### Dataset items
################
Organism: Homo sapiens
Source: Harmonizome dataset NURSA Protein-Protein Interactions
Set type: interacting protein
Association: protein-protein associations by co-occurrence of proteins in complexes recovered using IP-MS
Measurement: protein complex by immuno-precipitation followed by mass spectrometry

Genes (2):
CNOT3, CNOT10

Gene list: CNOT7
CCR4-NOT transcription complex, subunit 7. The protein encoded by this gene binds to an anti-proliferative protein, B-cell translocation protein 1, which negatively regulates cell proliferation. Binding of the two proteins, which is driven by phosphorylation of the anti-proliferative protein, causes signaling events in cell division that lead to changes in cell proliferation associated with cell-cell contact. The encoded protein downregulates the innate immune response and therefore provides a therapeutic target for enhancing its antimicrobial activity against foreign agents. Alternate splicing of this gene results in two transcript variants encoding different isoforms. [provided by RefSeq, Sep 2014] (NCBI Entrez Gene Database, 29883)
Link: http://www.ncbi.nlm.nih.gov/gene/29883
Gene set: Gilbert Disease (disorder)
Species: Homo sapiens
Database: Enrichr library DisGeNET
Set type: genes associated with a disease
Resource: https://www.disgenet.org

Genes (31):
NT5C2, UGT1A, ABCC2, DPYD, UGT1A4, NT5C3A, DHDDS, IBSP, UGT1A8, NAT2, UGT1A7, GPT, UGT1A3, HLA-DRB1, NT5E, IL6, CHPT1, SEC23B, G6PD, SLC35A2, CNDP2, UGT1A9, UGT1A6, HFE, UROD,
ABO, UGT1A1, UGT1A5, IL1B, RBM45, UGT1A10
# immune response-activating cell surface receptor signaling pathway

Organism: Macaca mulatta
Source: Gene Ontology annotations
Aspect: biological process
Evidence codes: IBA biological aspect of ancestor; IEA electronic annotation; ISS sequence or structural similarity

The series of molecular signals initiated by an extracellular ligand binding to a receptor on the surface of a cell, leading to the activation or perpetuation of an immune response.

Genes annotated directly (1):
- NCR3 (natural cytotoxicity triggering receptor 3): involved in, IEA; IBA; ISS

Genes annotated directly: involved in, IEA (5):
- BAG6 (BAG cochaperone 6)
- BLK (BLK proto-oncogene, Src family tyrosine kinase)
- HCK (HCK proto-oncogene, Src family tyrosine kinase)
- LCK (LCK proto-oncogene, Src family tyrosine kinase)
- LYN (LYN proto-oncogene, Src family tyrosine kinase)

Further genes annotated to more specific terms (166):
FYB2 IFNG BMX BCL2 ZC3H12A EIF2B5 EIF2B4 C3AR1 NFAM1 FYN MOG RC3H1 TNFRSF21 UBE2N TRAF3 TRAF6 ITK AP3B1 ECSIT MALT1 TLR2 NCKAP1L CD19 LAT BTN3A3
PRKCB FGR C5AR1 CR1 YES1 A0A1D5RJZ6 TNIP2 TICAM1 ERMAP CD3D LCP2 LAX1 LOC106996466 GATA3 THEMIS ICOSLG PLCG2 GRB2 TLR4 SRC RC3H2 EIF2B2 NR4A3 RIPK2 RFTN1
FCER2 NFKBIA CD247 FPR2 GPR33 OAS1 SOS1 CHUK SH2B2 TLR5 THEMIS2 BCL10 LOC712405 PDE4D PRAM1 EIF2B3 MAP3K7 CD8A PTPRC PIK3AP1 CR2 C3 KHDRBS1 BTK SIVA1
MS4A1 CD276 LOC697527 BLNK VAV2 TIRAP CLEC2D CMKLR1 RELA C5AR2 CD4 IRAK2 CLEC6A HHLA2 MBL2 PTPN22 KLRD1 MYD88 CD3E CREBBP VTCN1 NFKB1 A0A1D5QFT2 LBP EP300
PDE4B FPR3 PDGFRA IRAK1 LY96 VAV3 CLEC7A PLCG1 BTN1A1 FFAR2 RNF31 IRF3 FPR1 RAB11FIP2 PLEKHA1 NXPE3 TEC WNK1 PAK1 NOS2 A0A5F7ZLK6 SKAP1 FCHO1 PRKCE CD14
SLC39A6 MYO1G PRKD2 RGCC FYB1 LOC723030 THY1 SCIMP CLEC2B F6S178 BTNL8 LIME1 NMI BCAR1 CLEC2A KLRC2 TRIL TBK1 RBCK1 ZAP70 SYK CTLA4 LAT2 EIF2B1 NFATC2
CD79B DENND1B CD79A PAK3 GPLD1 TNIP3 KLRC1 VAV1 TYROBP SPPL3 PAK2 CD38 KLHL6 AKT1 CD3G CD28

Identifier: GO:0002429
Synonyms: activation of immune response by cell surface receptor signaling pathway; immune response-activating cell surface receptor signalling pathway
Parent terms: is a immune response-activating signaling pathway; is a immune response-regulating cell surface receptor signaling pathway
Child terms with annotated genes: innate immune response activating cell surface receptor signaling pathway (49); complement receptor mediated signaling pathway (15); Fc receptor mediated stimulatory signaling pathway (13); antigen receptor-mediated signaling pathway (98)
################
### Aim of the task
Of the lines above, output exactly those from the line bearing "- LCK (LCK proto-oncogene, Src" through the line bearing "MS4A1 CD276 LOC697527", inclusive.

### Response to this task
- LCK (LCK proto-oncogene, Src family tyrosine kinase)
- LYN (LYN proto-oncogene, Src family tyrosine kinase)

Further genes annotated to more specific terms (166):
FYB2 IFNG BMX BCL2 ZC3H12A EIF2B5 EIF2B4 C3AR1 NFAM1 FYN MOG RC3H1 TNFRSF21 UBE2N TRAF3 TRAF6 ITK AP3B1 ECSIT MALT1 TLR2 NCKAP1L CD19 LAT BTN3A3
PRKCB FGR C5AR1 CR1 YES1 A0A1D5RJZ6 TNIP2 TICAM1 ERMAP CD3D LCP2 LAX1 LOC106996466 GATA3 THEMIS ICOSLG PLCG2 GRB2 TLR4 SRC RC3H2 EIF2B2 NR4A3 RIPK2 RFTN1
FCER2 NFKBIA CD247 FPR2 GPR33 OAS1 SOS1 CHUK SH2B2 TLR5 THEMIS2 BCL10 LOC712405 PDE4D PRAM1 EIF2B3 MAP3K7 CD8A PTPRC PIK3AP1 CR2 C3 KHDRBS1 BTK SIVA1
MS4A1 CD276 LOC697527 BLNK VAV2 TIRAP CLEC2D CMKLR1 RELA C5AR2 CD4 IRAK2 CLEC6A HHLA2 MBL2 PTPN22 KLRD1 MYD88 CD3E CREBBP VTCN1 NFKB1 A0A1D5QFT2 LBP EP300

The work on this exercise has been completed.